> Supplied information:
Up-regulated or higher (145):
- ABCB1 (ATP binding cassette subfamily B member 1)
- ABCF1 (ATP binding cassette subfamily F member 1)
- ACIN1 (apoptotic chromatin condensation inducer 1)
- ADGRF1 (adhesion G protein-coupled receptor F1)
- ADM (adrenomedullin)
- AGPAT1 (1-acylglycerol-3-phosphate O-acyltransferase 1)
- AKAP12 (A-kinase anchoring protein 12)
- ALG13 (ALG13 UDP-N-acetylglucosaminyltransferase subunit)
- ARHGEF37 (Rho guanine nucleotide exchange factor 37)
- ARNT2 (aryl hydrocarbon receptor nuclear translocator 2)
- ATG10 (autophagy related 10)
- ATG2A (autophagy related 2A)
- ATP23 (ATP23 metallopeptidase and ATP synthase assembly factor homolog)
- BAG1 (BAG cochaperone 1)
- BANF1 (barrier to autointegration nuclear assembly factor 1)
- BBS1 (Bardet-Biedl syndrome 1)
- BEND7 (BEN domain containing 7)
- CALU (calumenin)
- CCDC150 (coiled-coil domain containing 150)
- CCDC9 (coiled-coil domain containing 9)
- CELSR3 (cadherin EGF LAG seven-pass G-type receptor 3)
- CEP70 (centrosomal protein 70)
- CHSY3 (chondroitin sulfate synthase 3)
- CLTA (clathrin light chain A)
- CNEP1R1 (CTD nuclear envelope phosphatase 1 regulatory subunit 1)
- COBLL1 (cordon-bleu WH2 repeat protein like 1)
- CREBZF (CREB/ATF bZIP transcription factor)
- CRIP2 (cysteine rich protein 2)
- CYB5A (cytochrome b5 type A)
- CYBA (cytochrome b-245 alpha chain)
- CYP24A1 (cytochrome P450 family 24 subfamily A member 1)
- CYP51A1 (cytochrome P450 family 51 subfamily A member 1)
- DAPK1 (death associated protein kinase 1)
- DBF4 (DBF4-CDC7 kinase regulatory subunit)
- DBNL (drebrin like)
- DDX11 (DEAD/H-box helicase 11)
- DHRSX (dehydrogenase/reductase X-linked)
- DNAJB2 (DnaJ heat shock protein family (Hsp40) member B2)
- DNAJB5 (DnaJ heat shock protein family (Hsp40) member B5)
- DNAJB9 (DnaJ heat shock protein family (Hsp40) member B9)
- DNAJC22 (DnaJ heat shock protein family (Hsp40) member C22)
- DRC9 (dynein regulatory complex subunit 9)
- DUSP14 (dual specificity phosphatase 14)
- DUSP22 (dual specificity phosphatase 22)
- ERVK3-1 (endogenous retrovirus group K3 member 1)
- F10 (coagulation factor X)
- FAM241B (family with sequence similarity 241 member B)
- FAN1 (FANCD2 and FANCI associated nuclease 1)
- FANCF (FA complementation group F)
- FNTB (farnesyltransferase, CAAX box, subunit beta)
- FRA10AC1 (FRA10A associated CGG repeat 1)
- FRRS1 (ferric chelate reductase 1)
- FSD1L (fibronectin type III and SPRY domain containing 1 like)
- GABPB1 (GA binding protein transcription factor subunit beta 1)
- GATA2 (GATA binding protein 2)
- GDE1 (glycerophosphodiester phosphodiesterase 1)
- GPATCH2L (G-patch domain containing 2 like)
- GPN3 (GPN-loop GTPase 3)
- GREB1 (growth regulating estrogen receptor binding 1)
- GRSF1 (G-rich RNA sequence binding factor 1)
- GTSF1 (gametocyte specific factor 1)
- HAUS7 (HAUS augmin like complex subunit 7)
- HECW1 (HECT, C2 and WW domain containing E3 ubiquitin protein ligase 1)
- HIF1A (hypoxia inducible factor 1 subunit alpha)
- HMOX1 (heme oxygenase 1)
- HOXA9 (homeobox A9)
- HSCB (HscB mitochondrial iron-sulfur cluster cochaperone)
- IER5 (immediate early response 5)
- IFT52 (intraflagellar transport 52)
- IGFBP6 (insulin like growth factor binding protein 6)
- KLHL29 (kelch like family member 29)
- KMT2E (lysine methyltransferase 2E (inactive))
- LIPA (lipase A, lysosomal acid type)
- LRRC20 (leucine rich repeat containing 20)
- LTO1 (LTO1 maturation factor of ABCE1)
- MFN1 (mitofusin 1)
- MFSD8 (major facilitator superfamily domain containing 8)
- MLX (MAX dimerization protein MLX)
- MMADHC (metabolism of cobalamin associated D)
- MPV17L2 (MPV17 mitochondrial inner membrane protein like 2)
- MT1E (metallothionein 1E)
- MT1X (metallothionein 1X)
- MYH8 (myosin heavy chain 8)
- MYL6 (myosin light chain 6)
- NECAB3 (N-terminal EF-hand calcium binding protein 3)
- NEMP2 (nuclear envelope integral membrane protein 2)
- NHP2 (NHP2 ribonucleoprotein)
- OASL (2'-5'-oligoadenylate synthetase like)
- ORMDL1 (ORMDL sphingolipid biosynthesis regulator 1)
- P4HA1 (prolyl 4-hydroxylase subunit alpha 1)
- P4HA2 (prolyl 4-hydroxylase subunit alpha 2)
- PAQR4 (progestin and adipoQ receptor family member 4)
- PDE7A (phosphodiesterase 7A)
- PECR (peroxisomal trans-2-enoyl-CoA reductase)
- PIF1 (PIF1 5'-to-3' DNA helicase)
- PPP1R15A (protein phosphatase 1 regulatory subunit 15A)
- PPP2R5C (protein phosphatase 2 regulatory subunit B'gamma)
- PRELID1 (PRELI domain containing 1)
- PRELID3B (PRELI domain containing 3B)
- PROM1 (prominin 1)
- PRRX2 (paired related homeobox 2)
- PSEN2 (presenilin 2)
- PXYLP1 (2-phosphoxylose phosphatase 1)
- RAPGEF2 (Rap guanine nucleotide exchange factor 2)
- RCAN1 (regulator of calcineurin 1)
- ROGDI (rogdi atypical leucine zipper)
- RTL8C (retrotransposon Gag like 8C)
- RTN2 (reticulon 2)
- SAPCD2 (suppressor APC domain containing 2)
- SDR16C5 (short chain dehydrogenase/reductase family 16C member 5)
- SEC11C (SEC11 homolog C, signal peptidase complex subunit)
- SH3BGRL2 (SH3 domain binding glutamate rich protein like 2)
- SH3TC1 (SH3 domain and tetratricopeptide repeats 1)
- SLC25A28 (solute carrier family 25 member 28)
- SLCO4A1 (solute carrier organic anion transporter family member 4A1)
- SMAP1 (small ArfGAP 1)
- SMIM19 (small integral membrane protein 19)
- SP100 (SP100 nuclear body protein)
- SQLE (squalene epoxidase)
- STYK1 (STY kinase 1)
- STYX (serine/threonine/tyrosine interacting protein)
- SYTL2 (synaptotagmin like 2)
- TAF1B (TATA-box binding protein associated factor, RNA polymerase I subunit B)
- TIMM8B (translocase of inner mitochondrial membrane 8 homolog B)
- TMEM135 (transmembrane protein 135)
- TMEM143 (transmembrane protein 143)
- TMEM41B (transmembrane protein 41B)
- TNNC2 (troponin C2, fast skeletal type)
- TPCN1 (two pore segment channel 1)
- TSTD1 (thiosulfate sulfurtransferase like domain containing 1)
- TTPA (alpha tocopherol transfer protein)
- TTPAL (alpha tocopherol transfer protein like)
- UBE2B (ubiquitin conjugating enzyme E2 B)
- UBE2G2 (ubiquitin conjugating enzyme E2 G2)
- UBL5 (ubiquitin like 5)
- UBXN8 (UBX domain protein 8)
- VWA1 (von Willebrand factor A domain containing 1)
- WDR90 (WD repeat domain 90)
- ZBED2 (zinc finger BED-type containing 2)
- ZCCHC24 (zinc finger CCHC-type containing 24)
- ZDHHC23 (zDHHC palmitoyltransferase 23)
- ZNF12 (zinc finger protein 12)
- ZNF593 (zinc finger protein 593)
- ZNF696 (zinc finger protein 696)
- ZNF91 (zinc finger protein 91)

> Problem to solve:
There is a line with "- HMOX1 (heme oxygenase 1)" and a line with "- MPV17L2 (MPV17" above. Copy exactly those two lines and all lines between them, with nothing else.

> Solution for this task:
- HMOX1 (heme oxygenase 1)
- HOXA9 (homeobox A9)
- HSCB (HscB mitochondrial iron-sulfur cluster cochaperone)
- IER5 (immediate early response 5)
- IFT52 (intraflagellar transport 52)
- IGFBP6 (insulin like growth factor binding protein 6)
- KLHL29 (kelch like family member 29)
- KMT2E (lysine methyltransferase 2E (inactive))
- LIPA (lipase A, lysosomal acid type)
- LRRC20 (leucine rich repeat containing 20)
- LTO1 (LTO1 maturation factor of ABCE1)
- MFN1 (mitofusin 1)
- MFSD8 (major facilitator superfamily domain containing 8)
- MLX (MAX dimerization protein MLX)
- MMADHC (metabolism of cobalamin associated D)
- MPV17L2 (MPV17 mitochondrial inner membrane protein like 2)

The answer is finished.